SPEAKER_01Well, I think if you're talking assistant principal, then you're probably dealing with different campus-based um grade levels or departments. Sometimes, you know, like this AP was the one really heading up the you know, K through three teams, and the principal was heading up the four, five, and six teams. Or so it could be, you know, figuring out who do we need to touch base with grade level leads, or maybe that assistant principal was leading your literacy work. And so now you gotta pull in the literacy, the teachers to be like, where did we leave this off so that we know how to either I, the principal, can get caught up and take it from there, or if we're gonna put the news, or it's gonna be a handoff of some sort. I think I love your idea of this spider web. And you and I always talk about getting on the whiteboard, and again, it's the old coach in me, but I like where this your little advice here like what's the work area, who's the task owner target date, and then who does it touch? So I'm picturing like a spider web on a whiteboard. You know, here are all the duties that are in this job, and I like your three categories, and now we start drawing little lines about who who's touch who else is touching this, yeah. So that we can go and check in and say, like, what do I not know was happening that was happening in in these three areas? I love what you're saying. Like, we either need to do something now that can't be just let go of, or we need to build in uh uh when they get here, they can take it from there, kind of thing.
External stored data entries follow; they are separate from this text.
# death receptor binding (GO:0005123)

Organism: Homo sapiens
Source: miEAA, GO Annotations indirect mature

microRNAs (182):
hsa-let-7b-5p, hsa-let-7f-5p, hsa-miR-1-3p, hsa-miR-106a-5p, hsa-miR-106b-5p, hsa-miR-10a-5p, hsa-miR-10b-5p, hsa-miR-1229-5p, hsa-miR-124-3p, hsa-miR-1250-3p, hsa-miR-128-3p, hsa-miR-129-5p, hsa-miR-1293, hsa-miR-133a-5p, hsa-miR-1343-3p, hsa-miR-136-5p, hsa-miR-138-1-3p, hsa-miR-138-5p, hsa-miR-141-5p, hsa-miR-146a-5p, hsa-miR-149-5p, hsa-miR-153-5p, hsa-miR-155-3p, hsa-miR-155-5p, hsa-miR-15b-5p,
hsa-miR-16-2-3p, hsa-miR-17-5p, hsa-miR-181a-5p, hsa-miR-186-5p, hsa-miR-18a-3p, hsa-miR-193b-3p, hsa-miR-195-3p, hsa-miR-197-5p, hsa-miR-200c-5p, hsa-miR-203a-3p, hsa-miR-204-5p, hsa-miR-20a-3p, hsa-miR-20a-5p, hsa-miR-20b-5p, hsa-miR-21-5p, hsa-miR-210-3p, hsa-miR-211-5p, hsa-miR-224-3p, hsa-miR-224-5p, hsa-miR-26a-5p, hsa-miR-26b-3p, hsa-miR-26b-5p, hsa-miR-27a-3p, hsa-miR-27b-3p, hsa-miR-29a-3p,
hsa-miR-29b-3p, hsa-miR-29c-3p, hsa-miR-302a-5p, hsa-miR-302c-3p, hsa-miR-30b-5p, hsa-miR-30c-5p, hsa-miR-30d-5p, hsa-miR-3121-3p, hsa-miR-3132, hsa-miR-3144-5p, hsa-miR-3191-3p, hsa-miR-3194-3p, hsa-miR-32-5p, hsa-miR-326, hsa-miR-330-3p, hsa-miR-330-5p, hsa-miR-338-3p, hsa-miR-340-5p, hsa-miR-34a-5p, hsa-miR-3609, hsa-miR-363-5p, hsa-miR-3655, hsa-miR-3680-3p, hsa-miR-3682-5p, hsa-miR-3685,
hsa-miR-371a-5p, hsa-miR-371b-5p, hsa-miR-372-5p, hsa-miR-373-5p, hsa-miR-374b-3p, hsa-miR-384, hsa-miR-3907, hsa-miR-3913-3p, hsa-miR-4257, hsa-miR-4291, hsa-miR-4307, hsa-miR-4310, hsa-miR-4326, hsa-miR-4473, hsa-miR-4477a, hsa-miR-4483, hsa-miR-450b-5p, hsa-miR-4519, hsa-miR-4651, hsa-miR-4652-5p, hsa-miR-4659a-3p, hsa-miR-4659b-3p, hsa-miR-4662a-5p, hsa-miR-4667-5p, hsa-miR-4694-3p,
hsa-miR-4698, hsa-miR-4700-5p, hsa-miR-4711-3p, hsa-miR-4755-5p, hsa-miR-489-3p, hsa-miR-492, hsa-miR-499a-3p, hsa-miR-499b-3p, hsa-miR-5003-3p, hsa-miR-5006-3p, hsa-miR-507, hsa-miR-5087, hsa-miR-5088-3p, hsa-miR-511-5p, hsa-miR-512-3p, hsa-miR-513c-5p, hsa-miR-514a-3p, hsa-miR-514b-3p, hsa-miR-514b-5p, hsa-miR-519a-3p, hsa-miR-519b-3p, hsa-miR-519c-3p, hsa-miR-519d-3p, hsa-miR-520f-3p, hsa-miR-522-3p,
hsa-miR-526b-3p, hsa-miR-548ah-5p, hsa-miR-550a-3p, hsa-miR-557, hsa-miR-5682, hsa-miR-5690, hsa-miR-5691, hsa-miR-5692a, hsa-miR-578, hsa-miR-585-5p, hsa-miR-598-3p, hsa-miR-608, hsa-miR-6083, hsa-miR-6131, hsa-miR-616-5p, hsa-miR-623, hsa-miR-637, hsa-miR-646, hsa-miR-6499-3p, hsa-miR-6507-3p, hsa-miR-6715b-3p, hsa-miR-6732-5p, hsa-miR-6733-3p, hsa-miR-6740-3p, hsa-miR-6742-3p,
hsa-miR-6745, hsa-miR-6748-5p, hsa-miR-6752-5p, hsa-miR-6756-5p, hsa-miR-6758-3p, hsa-miR-6766-5p, hsa-miR-6769a-5p, hsa-miR-6769b-5p, hsa-miR-6783-3p, hsa-miR-6792-5p, hsa-miR-6805-3p, hsa-miR-6810-5p, hsa-miR-6817-3p, hsa-miR-6832-3p, hsa-miR-6842-5p, hsa-miR-6847-5p, hsa-miR-6852-5p, hsa-miR-6861-5p, hsa-miR-6871-3p, hsa-miR-6875-3p, hsa-miR-7-5p, hsa-miR-7110-5p, hsa-miR-7152-3p, hsa-miR-7155-5p, hsa-miR-7157-5p,
hsa-miR-8063, hsa-miR-8065, hsa-miR-8089, hsa-miR-92a-3p, hsa-miR-92b-3p, hsa-miR-93-5p, hsa-miR-939-3p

SPEAKER_03And maybe even audit, are there things that weren't going well that I don't want to hand over to a new person? I I know I need to just take it on. That's true, and or hire someone with that skill set.
SPEAKER_01True. It would help with the hiring profile, though. I guess yeah, yeah, yeah.
SPEAKER_03I think too, um, looking at if you're a campus person hiring, are there district connections that you need to make and make sure, same thing, but at the district level that you're saying, okay, was this person, was this AP? A lot of times they're in charge of safety and security on the campus and doing like maybe there's a district connection there or the counseling services or instructional coaches or whatever that you need to make sure you're communicating with. If you've got a registrar, you obviously need to check in with your PEMS coordinator and make sure at the district level that they know this person is leaving and do they have do they have advice on that's a super good point.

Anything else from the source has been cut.